▸ **PROBLEM STATEMENT**
List each line of the data that holds the word "lower".

(Beginning of INPUT RECORDS)

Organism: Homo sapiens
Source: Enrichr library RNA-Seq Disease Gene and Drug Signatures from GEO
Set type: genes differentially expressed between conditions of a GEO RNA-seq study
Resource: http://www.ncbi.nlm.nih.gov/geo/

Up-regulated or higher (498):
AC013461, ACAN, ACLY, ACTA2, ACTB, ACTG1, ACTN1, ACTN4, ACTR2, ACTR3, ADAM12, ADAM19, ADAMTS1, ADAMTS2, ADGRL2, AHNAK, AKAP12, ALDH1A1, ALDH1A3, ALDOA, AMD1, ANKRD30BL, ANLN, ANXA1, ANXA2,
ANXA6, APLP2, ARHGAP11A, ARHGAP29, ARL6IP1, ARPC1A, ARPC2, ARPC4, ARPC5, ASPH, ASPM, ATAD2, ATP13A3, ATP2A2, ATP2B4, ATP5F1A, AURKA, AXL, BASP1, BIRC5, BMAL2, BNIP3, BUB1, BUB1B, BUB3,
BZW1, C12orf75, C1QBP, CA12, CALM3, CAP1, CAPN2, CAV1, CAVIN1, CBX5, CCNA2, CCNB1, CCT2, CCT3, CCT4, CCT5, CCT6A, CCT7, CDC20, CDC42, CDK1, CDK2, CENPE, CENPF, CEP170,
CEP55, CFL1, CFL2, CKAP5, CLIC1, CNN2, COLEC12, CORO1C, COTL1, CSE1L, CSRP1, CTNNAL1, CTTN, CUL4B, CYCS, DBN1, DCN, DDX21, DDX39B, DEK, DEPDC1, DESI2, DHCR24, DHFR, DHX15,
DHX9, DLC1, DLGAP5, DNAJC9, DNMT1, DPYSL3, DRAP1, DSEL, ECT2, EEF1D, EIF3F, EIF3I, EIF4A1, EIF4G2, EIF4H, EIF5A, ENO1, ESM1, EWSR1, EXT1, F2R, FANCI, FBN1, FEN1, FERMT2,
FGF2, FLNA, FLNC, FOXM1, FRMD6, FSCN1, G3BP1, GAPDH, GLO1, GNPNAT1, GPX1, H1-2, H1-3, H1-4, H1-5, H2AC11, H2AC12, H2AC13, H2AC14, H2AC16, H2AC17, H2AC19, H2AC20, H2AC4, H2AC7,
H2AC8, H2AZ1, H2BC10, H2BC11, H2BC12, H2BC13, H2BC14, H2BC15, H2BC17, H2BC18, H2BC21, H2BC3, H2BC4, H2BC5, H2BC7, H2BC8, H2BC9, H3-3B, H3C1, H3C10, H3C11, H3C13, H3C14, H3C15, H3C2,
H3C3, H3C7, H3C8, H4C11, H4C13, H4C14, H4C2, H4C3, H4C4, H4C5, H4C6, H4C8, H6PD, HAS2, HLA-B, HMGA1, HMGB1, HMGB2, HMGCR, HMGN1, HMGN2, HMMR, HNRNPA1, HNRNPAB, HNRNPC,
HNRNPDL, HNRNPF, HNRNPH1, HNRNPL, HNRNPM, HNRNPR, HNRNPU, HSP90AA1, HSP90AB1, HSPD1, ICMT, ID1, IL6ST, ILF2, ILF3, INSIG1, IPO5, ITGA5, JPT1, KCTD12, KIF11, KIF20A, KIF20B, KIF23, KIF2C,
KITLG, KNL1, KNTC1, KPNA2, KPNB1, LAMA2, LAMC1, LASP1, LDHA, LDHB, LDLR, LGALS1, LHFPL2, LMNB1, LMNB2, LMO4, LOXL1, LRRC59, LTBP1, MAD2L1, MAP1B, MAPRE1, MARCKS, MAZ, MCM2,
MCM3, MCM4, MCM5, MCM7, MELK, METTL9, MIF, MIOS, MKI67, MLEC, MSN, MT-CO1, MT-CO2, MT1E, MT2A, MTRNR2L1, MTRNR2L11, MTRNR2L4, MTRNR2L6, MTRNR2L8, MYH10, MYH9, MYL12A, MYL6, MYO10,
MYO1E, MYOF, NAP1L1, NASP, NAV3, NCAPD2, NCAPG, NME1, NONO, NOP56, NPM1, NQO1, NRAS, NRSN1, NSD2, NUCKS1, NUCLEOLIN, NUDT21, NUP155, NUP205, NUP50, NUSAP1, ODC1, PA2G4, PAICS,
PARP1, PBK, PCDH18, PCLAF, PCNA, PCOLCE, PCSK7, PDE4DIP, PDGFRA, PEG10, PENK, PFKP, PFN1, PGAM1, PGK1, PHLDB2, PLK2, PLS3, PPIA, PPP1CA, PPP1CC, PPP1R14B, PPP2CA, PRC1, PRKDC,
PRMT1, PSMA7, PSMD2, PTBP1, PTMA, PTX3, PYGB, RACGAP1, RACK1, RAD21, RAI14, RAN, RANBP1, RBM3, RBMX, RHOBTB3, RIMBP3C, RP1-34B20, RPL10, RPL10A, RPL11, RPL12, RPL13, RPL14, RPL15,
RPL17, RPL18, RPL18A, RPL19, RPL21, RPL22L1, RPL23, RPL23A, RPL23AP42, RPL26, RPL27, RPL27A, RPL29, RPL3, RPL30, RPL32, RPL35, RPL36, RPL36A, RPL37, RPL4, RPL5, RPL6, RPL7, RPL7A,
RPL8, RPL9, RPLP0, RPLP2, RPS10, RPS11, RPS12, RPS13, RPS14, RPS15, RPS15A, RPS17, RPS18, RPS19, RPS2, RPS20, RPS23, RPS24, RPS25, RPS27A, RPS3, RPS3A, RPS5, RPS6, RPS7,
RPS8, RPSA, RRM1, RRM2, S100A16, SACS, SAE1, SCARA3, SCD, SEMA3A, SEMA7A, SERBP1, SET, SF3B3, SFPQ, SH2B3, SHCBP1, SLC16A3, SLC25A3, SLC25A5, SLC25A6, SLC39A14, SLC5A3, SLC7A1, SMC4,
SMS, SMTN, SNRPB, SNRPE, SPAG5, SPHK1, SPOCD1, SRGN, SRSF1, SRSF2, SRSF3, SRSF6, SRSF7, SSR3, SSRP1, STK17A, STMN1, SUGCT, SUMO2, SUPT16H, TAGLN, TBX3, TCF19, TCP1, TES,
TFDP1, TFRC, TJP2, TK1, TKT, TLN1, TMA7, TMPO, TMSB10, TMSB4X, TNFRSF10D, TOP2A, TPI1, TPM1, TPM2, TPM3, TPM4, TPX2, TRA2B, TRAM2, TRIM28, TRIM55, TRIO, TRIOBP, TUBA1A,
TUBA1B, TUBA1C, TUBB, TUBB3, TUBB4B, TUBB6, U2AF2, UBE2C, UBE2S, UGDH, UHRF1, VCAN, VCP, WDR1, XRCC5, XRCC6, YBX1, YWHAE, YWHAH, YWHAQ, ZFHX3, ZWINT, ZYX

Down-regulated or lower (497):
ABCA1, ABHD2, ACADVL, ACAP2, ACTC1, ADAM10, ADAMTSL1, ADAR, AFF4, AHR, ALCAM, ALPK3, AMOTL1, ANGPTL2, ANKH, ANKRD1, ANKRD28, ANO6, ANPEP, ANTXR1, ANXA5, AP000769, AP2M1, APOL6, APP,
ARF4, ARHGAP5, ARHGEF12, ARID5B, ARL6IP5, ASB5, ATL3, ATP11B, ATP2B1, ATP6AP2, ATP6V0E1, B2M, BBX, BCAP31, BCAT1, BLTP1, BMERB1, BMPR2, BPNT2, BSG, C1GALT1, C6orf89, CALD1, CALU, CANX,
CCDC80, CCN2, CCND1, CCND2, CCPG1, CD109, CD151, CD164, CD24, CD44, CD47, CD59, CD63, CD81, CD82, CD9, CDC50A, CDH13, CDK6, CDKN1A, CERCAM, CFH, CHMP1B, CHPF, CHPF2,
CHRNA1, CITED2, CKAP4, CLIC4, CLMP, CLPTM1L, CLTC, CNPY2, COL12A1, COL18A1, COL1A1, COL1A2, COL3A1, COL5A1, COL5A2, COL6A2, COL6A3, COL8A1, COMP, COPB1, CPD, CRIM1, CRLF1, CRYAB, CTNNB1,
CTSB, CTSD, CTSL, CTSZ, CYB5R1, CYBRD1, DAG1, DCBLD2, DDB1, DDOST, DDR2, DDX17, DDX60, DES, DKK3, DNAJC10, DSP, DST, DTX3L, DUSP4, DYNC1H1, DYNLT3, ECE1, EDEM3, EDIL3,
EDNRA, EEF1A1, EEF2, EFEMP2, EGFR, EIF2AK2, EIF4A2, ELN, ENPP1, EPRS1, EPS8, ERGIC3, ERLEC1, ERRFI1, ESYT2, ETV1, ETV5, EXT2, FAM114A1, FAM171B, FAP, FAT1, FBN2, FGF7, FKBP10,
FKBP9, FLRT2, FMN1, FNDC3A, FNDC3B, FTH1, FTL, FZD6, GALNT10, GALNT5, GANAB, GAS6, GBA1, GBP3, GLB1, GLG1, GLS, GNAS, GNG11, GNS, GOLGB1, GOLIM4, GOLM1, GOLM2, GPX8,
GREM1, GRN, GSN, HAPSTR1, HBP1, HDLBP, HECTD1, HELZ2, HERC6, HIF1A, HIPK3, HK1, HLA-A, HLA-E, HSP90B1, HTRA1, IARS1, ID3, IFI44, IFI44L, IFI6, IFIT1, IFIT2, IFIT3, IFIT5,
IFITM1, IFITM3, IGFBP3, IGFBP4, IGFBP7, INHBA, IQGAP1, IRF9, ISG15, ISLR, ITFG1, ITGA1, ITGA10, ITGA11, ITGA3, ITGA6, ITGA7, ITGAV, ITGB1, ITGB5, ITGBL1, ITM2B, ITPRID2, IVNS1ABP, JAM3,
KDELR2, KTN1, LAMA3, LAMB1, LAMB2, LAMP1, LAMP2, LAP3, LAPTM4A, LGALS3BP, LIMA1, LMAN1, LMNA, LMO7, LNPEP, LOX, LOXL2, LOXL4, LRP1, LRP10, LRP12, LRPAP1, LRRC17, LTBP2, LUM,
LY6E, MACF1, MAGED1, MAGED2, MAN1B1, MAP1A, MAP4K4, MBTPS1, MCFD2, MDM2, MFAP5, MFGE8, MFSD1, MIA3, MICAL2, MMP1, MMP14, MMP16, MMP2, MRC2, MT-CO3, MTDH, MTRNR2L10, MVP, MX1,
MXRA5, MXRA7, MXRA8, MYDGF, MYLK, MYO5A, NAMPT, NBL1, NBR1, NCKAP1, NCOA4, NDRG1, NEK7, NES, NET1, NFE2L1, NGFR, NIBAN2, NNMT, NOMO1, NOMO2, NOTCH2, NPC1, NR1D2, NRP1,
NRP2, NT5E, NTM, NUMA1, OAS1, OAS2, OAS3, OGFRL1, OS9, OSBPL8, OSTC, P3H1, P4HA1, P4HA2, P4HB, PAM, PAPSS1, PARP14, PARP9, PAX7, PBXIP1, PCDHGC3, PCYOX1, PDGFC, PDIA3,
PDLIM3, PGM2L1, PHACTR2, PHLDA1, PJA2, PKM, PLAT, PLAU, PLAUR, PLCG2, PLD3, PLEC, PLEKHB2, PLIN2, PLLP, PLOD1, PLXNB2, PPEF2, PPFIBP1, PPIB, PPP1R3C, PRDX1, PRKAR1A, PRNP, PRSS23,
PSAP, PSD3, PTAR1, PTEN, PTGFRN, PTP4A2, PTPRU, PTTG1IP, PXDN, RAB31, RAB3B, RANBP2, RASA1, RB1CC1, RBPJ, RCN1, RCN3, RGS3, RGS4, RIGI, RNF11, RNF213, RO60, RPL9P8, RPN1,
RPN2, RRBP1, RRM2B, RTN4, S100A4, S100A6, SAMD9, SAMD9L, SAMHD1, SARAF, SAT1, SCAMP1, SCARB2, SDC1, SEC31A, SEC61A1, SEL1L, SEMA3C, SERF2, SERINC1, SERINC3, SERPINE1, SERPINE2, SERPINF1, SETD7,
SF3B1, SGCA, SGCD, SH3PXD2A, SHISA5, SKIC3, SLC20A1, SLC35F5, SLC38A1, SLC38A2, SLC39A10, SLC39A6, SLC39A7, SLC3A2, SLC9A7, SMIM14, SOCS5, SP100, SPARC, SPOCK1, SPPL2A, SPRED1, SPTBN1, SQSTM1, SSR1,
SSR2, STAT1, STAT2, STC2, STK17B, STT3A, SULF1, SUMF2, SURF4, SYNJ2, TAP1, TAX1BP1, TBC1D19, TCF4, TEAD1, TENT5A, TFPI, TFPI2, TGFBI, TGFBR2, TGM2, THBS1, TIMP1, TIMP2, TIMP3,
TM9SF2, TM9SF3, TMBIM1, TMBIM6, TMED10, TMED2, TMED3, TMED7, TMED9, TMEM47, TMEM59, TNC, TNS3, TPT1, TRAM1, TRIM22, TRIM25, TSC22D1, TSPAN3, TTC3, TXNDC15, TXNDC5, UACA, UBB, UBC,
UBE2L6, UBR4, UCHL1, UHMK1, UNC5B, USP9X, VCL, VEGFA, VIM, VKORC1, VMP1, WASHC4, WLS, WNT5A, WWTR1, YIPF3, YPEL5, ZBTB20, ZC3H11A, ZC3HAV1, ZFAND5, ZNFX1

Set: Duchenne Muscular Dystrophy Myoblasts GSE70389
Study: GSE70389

(End of INPUT RECORDS)
(Beginning of INPUT RECORDS)

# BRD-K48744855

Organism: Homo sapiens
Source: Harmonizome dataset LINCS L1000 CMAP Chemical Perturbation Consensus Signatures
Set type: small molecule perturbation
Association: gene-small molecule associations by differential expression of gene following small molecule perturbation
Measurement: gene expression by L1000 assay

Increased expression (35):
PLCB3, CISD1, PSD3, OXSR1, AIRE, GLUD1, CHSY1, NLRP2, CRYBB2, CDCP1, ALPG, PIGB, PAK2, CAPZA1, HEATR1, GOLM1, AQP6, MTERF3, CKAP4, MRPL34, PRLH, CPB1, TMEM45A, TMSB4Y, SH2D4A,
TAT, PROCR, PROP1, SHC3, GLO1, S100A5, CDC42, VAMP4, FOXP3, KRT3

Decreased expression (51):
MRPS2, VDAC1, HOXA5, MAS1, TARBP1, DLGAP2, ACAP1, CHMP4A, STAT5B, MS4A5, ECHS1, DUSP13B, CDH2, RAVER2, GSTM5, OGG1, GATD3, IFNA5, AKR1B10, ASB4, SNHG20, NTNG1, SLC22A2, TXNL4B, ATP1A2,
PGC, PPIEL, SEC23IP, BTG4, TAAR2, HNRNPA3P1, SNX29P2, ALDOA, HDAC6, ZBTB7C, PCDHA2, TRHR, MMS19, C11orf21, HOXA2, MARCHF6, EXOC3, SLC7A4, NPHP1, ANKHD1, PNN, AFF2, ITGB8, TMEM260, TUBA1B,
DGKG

(End of INPUT RECORDS)
(Beginning of INPUT RECORDS)

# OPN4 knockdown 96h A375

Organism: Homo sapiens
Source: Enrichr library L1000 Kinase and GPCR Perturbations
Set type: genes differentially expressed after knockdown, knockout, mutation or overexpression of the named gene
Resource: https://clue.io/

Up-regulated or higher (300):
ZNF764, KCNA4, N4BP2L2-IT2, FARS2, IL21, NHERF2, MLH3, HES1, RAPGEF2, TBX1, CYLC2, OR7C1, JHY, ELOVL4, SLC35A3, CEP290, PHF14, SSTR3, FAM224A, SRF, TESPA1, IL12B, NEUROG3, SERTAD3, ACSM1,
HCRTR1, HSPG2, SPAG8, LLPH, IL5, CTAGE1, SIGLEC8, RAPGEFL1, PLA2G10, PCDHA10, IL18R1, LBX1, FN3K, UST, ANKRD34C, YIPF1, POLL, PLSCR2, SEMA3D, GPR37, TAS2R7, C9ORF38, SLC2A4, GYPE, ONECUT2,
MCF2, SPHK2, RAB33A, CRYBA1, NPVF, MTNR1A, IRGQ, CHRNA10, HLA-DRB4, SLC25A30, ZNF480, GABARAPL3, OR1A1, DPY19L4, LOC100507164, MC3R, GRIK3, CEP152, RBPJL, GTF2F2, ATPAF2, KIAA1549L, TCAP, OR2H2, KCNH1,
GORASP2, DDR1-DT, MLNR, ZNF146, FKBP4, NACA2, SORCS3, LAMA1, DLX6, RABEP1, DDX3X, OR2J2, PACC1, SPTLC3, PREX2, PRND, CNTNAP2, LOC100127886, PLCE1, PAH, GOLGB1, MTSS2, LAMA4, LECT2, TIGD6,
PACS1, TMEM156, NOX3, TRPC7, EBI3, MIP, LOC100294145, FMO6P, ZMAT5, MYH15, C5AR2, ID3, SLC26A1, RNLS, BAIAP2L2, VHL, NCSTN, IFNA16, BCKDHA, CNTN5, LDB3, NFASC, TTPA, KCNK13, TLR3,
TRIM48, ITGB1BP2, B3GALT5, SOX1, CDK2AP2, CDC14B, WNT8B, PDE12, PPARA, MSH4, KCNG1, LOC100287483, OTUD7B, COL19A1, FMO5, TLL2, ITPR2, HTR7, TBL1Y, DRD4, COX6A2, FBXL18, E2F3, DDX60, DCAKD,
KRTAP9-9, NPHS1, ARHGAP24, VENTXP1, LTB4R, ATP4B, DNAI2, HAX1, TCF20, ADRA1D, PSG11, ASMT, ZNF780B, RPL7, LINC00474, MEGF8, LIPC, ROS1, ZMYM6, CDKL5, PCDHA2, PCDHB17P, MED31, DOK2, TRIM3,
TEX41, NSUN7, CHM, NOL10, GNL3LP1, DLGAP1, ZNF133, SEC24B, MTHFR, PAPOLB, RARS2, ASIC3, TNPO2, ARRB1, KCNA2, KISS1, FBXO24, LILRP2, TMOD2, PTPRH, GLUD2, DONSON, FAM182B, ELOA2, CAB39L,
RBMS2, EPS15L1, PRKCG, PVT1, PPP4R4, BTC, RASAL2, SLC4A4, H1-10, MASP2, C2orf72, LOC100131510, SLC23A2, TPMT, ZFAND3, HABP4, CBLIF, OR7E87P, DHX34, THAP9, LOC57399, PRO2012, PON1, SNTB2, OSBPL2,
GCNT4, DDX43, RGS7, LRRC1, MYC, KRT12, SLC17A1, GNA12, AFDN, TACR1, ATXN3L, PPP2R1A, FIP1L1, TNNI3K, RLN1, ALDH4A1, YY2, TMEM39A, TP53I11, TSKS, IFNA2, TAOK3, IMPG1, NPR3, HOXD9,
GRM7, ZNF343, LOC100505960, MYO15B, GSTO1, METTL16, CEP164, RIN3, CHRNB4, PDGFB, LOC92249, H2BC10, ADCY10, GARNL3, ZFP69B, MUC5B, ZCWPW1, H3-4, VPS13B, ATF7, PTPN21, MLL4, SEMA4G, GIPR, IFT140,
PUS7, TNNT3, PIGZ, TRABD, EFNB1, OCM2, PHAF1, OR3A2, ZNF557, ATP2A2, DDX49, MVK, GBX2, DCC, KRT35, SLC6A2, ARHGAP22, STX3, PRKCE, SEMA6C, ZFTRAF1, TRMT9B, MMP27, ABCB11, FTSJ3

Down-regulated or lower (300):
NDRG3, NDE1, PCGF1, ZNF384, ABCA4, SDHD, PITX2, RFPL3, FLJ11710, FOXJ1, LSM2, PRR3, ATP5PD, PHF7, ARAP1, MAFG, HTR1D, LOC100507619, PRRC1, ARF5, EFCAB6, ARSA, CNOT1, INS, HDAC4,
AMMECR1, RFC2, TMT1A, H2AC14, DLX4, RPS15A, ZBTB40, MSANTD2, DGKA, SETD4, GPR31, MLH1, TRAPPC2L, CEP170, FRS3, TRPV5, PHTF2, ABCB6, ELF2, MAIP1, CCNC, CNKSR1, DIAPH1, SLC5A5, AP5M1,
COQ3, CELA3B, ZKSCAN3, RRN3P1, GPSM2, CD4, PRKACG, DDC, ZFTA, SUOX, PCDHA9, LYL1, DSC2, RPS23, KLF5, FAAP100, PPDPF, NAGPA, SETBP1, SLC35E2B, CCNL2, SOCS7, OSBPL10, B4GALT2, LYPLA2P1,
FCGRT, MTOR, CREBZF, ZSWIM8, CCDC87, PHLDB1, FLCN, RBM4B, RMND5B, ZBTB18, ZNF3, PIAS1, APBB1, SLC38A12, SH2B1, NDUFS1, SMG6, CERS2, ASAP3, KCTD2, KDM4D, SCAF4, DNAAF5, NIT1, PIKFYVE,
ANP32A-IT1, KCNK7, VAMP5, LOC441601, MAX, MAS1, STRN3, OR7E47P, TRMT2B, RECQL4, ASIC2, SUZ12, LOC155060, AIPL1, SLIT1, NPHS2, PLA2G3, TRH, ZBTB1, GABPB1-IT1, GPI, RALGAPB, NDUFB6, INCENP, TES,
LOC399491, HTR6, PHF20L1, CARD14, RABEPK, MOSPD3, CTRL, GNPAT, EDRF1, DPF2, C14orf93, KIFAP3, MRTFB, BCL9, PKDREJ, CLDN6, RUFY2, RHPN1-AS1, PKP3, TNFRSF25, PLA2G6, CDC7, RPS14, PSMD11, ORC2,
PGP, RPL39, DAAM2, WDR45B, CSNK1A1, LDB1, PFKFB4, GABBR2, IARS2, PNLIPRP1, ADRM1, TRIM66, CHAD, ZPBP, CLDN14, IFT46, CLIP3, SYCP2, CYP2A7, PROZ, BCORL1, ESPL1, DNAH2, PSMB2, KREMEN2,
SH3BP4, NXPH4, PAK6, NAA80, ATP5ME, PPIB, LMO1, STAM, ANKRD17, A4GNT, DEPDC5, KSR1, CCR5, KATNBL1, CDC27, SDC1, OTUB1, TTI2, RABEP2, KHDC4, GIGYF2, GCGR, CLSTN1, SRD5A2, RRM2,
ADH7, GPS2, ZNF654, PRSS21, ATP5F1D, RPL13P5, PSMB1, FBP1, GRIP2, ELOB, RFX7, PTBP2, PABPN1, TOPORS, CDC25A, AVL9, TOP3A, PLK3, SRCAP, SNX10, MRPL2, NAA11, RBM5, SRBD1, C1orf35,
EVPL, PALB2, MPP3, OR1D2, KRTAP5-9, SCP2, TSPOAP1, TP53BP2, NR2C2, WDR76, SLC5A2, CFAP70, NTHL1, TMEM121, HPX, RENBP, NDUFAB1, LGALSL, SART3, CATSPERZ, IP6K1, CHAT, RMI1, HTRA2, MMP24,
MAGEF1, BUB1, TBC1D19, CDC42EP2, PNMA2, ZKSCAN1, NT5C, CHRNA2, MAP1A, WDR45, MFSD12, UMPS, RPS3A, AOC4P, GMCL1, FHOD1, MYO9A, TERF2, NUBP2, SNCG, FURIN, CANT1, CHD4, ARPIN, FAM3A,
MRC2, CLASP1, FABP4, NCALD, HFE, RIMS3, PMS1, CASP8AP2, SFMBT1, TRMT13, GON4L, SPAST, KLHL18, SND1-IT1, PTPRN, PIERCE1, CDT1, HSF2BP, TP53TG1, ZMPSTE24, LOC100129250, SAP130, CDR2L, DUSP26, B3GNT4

(End of INPUT RECORDS)

▸ **EXERCISE RESULT**
Down-regulated or lower (497):
Down-regulated or lower (300):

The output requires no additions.